Task description:
Give back exactly the lines of the material below, starting with the line with "Column: 41467_2023_39981_MOESM11_ESM.xlsx-Fig_S3c-tumor_size" and going on through the line with "Column: 41467_2023_39981_MOESM11_ESM.xlsx-Fig_S11b-feature".
....................
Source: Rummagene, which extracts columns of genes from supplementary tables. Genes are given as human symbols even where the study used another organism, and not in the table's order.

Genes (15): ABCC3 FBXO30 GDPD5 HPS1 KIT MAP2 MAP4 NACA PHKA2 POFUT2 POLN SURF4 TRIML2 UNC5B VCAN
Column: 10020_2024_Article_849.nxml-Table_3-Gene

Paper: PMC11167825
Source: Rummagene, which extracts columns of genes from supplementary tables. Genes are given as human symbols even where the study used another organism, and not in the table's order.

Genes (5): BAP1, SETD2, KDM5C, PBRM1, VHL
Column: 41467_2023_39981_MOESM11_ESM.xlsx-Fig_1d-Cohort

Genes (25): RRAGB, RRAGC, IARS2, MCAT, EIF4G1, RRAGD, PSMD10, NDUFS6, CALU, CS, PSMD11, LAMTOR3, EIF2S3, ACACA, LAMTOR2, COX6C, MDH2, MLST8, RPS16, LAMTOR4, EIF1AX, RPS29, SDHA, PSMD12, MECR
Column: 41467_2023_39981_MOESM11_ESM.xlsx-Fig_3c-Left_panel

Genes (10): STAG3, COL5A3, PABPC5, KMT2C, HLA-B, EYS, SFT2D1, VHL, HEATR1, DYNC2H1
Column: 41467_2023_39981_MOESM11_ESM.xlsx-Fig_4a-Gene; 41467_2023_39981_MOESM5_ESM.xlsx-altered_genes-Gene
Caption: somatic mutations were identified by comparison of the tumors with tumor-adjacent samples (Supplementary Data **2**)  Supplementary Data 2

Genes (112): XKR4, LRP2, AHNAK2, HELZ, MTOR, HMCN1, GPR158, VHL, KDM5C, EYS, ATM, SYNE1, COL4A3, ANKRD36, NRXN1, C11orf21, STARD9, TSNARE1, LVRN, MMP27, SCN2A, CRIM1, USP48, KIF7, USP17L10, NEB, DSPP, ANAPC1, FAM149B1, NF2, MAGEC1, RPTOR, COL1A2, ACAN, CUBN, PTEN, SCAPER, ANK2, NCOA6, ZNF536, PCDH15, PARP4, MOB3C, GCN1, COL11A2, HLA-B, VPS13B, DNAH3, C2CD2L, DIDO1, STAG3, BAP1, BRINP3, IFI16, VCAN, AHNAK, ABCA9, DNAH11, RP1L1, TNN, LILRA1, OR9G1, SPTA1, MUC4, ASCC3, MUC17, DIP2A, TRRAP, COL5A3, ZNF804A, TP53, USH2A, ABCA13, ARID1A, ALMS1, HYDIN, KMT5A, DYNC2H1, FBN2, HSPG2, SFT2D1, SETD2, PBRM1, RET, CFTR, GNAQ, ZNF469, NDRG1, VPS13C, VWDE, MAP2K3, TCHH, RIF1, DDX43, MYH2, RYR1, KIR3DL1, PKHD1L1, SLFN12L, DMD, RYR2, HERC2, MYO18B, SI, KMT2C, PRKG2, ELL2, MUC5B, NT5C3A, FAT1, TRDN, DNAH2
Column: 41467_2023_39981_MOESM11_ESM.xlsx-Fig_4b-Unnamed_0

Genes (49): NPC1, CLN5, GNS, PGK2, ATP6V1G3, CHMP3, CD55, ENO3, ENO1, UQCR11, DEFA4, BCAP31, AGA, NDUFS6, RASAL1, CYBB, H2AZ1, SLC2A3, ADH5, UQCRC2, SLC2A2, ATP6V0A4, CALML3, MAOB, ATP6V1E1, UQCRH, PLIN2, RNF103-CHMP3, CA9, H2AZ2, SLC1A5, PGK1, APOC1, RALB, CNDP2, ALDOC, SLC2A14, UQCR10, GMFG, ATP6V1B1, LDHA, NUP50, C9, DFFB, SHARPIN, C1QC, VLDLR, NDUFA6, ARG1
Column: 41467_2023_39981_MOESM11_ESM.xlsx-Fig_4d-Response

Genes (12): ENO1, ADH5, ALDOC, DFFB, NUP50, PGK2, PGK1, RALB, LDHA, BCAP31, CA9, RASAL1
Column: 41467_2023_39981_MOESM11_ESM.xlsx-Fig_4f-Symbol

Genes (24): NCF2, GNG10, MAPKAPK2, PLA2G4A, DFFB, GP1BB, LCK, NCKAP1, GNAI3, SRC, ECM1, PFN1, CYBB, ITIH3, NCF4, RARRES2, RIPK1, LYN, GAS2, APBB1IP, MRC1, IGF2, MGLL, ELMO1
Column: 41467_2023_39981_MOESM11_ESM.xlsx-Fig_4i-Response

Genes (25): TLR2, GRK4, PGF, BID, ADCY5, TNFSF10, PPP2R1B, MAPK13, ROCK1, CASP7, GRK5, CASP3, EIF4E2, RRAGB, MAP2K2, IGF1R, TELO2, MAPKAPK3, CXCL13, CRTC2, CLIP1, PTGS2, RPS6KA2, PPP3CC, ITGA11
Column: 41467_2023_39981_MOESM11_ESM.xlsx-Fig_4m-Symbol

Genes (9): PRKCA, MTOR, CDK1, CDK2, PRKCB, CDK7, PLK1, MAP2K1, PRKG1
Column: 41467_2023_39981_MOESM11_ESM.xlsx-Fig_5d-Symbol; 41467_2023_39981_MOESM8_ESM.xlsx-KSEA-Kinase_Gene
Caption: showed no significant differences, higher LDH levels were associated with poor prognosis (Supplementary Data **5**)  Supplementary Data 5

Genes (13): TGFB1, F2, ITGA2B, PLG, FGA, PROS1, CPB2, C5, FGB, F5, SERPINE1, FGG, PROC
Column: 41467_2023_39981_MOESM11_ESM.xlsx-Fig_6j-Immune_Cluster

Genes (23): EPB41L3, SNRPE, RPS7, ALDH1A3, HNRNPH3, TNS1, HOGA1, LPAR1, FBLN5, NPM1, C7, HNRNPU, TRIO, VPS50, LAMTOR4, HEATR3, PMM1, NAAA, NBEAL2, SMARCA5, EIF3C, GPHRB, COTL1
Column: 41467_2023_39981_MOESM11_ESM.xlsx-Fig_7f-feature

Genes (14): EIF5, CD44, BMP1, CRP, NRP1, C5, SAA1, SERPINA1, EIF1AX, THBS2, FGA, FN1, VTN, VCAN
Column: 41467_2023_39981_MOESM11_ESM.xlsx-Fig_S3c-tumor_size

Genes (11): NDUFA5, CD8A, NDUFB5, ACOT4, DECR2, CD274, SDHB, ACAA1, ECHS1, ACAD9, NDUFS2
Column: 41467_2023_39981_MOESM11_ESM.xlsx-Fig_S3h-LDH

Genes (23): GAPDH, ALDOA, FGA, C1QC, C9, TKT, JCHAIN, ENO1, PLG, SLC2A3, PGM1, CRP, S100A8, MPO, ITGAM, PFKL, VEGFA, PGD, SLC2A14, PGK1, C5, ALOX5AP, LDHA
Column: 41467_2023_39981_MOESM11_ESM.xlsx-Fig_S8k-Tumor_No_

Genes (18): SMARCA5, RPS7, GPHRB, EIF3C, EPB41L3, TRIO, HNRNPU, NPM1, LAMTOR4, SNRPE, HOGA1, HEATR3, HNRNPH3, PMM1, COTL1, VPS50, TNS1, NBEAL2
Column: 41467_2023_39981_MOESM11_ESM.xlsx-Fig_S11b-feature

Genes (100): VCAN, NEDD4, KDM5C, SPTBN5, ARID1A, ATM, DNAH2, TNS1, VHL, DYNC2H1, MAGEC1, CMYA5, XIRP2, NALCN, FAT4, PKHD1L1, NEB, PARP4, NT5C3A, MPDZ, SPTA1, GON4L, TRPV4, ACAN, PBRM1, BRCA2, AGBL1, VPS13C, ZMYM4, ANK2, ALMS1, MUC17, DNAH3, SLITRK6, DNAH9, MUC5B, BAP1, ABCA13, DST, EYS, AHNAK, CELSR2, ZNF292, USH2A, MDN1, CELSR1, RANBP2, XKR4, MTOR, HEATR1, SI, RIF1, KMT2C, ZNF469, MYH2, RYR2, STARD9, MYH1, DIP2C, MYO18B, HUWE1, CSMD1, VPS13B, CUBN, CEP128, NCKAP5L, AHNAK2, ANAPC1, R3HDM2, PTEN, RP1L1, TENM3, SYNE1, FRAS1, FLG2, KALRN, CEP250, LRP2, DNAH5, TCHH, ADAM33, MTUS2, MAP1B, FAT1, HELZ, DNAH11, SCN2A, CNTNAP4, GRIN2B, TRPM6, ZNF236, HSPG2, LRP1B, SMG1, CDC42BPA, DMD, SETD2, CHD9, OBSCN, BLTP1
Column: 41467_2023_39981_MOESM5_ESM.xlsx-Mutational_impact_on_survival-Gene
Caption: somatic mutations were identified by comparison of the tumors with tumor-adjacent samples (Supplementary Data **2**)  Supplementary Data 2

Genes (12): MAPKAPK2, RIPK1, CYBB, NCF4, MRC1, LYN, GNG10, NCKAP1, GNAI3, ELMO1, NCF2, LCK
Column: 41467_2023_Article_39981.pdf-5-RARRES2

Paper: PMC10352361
....................
Result:
Column: 41467_2023_39981_MOESM11_ESM.xlsx-Fig_S3c-tumor_size

Genes (11): NDUFA5, CD8A, NDUFB5, ACOT4, DECR2, CD274, SDHB, ACAA1, ECHS1, ACAD9, NDUFS2
Column: 41467_2023_39981_MOESM11_ESM.xlsx-Fig_S3h-LDH

Genes (23): GAPDH, ALDOA, FGA, C1QC, C9, TKT, JCHAIN, ENO1, PLG, SLC2A3, PGM1, CRP, S100A8, MPO, ITGAM, PFKL, VEGFA, PGD, SLC2A14, PGK1, C5, ALOX5AP, LDHA
Column: 41467_2023_39981_MOESM11_ESM.xlsx-Fig_S8k-Tumor_No_

Genes (18): SMARCA5, RPS7, GPHRB, EIF3C, EPB41L3, TRIO, HNRNPU, NPM1, LAMTOR4, SNRPE, HOGA1, HEATR3, HNRNPH3, PMM1, COTL1, VPS50, TNS1, NBEAL2
Column: 41467_2023_39981_MOESM11_ESM.xlsx-Fig_S11b-feature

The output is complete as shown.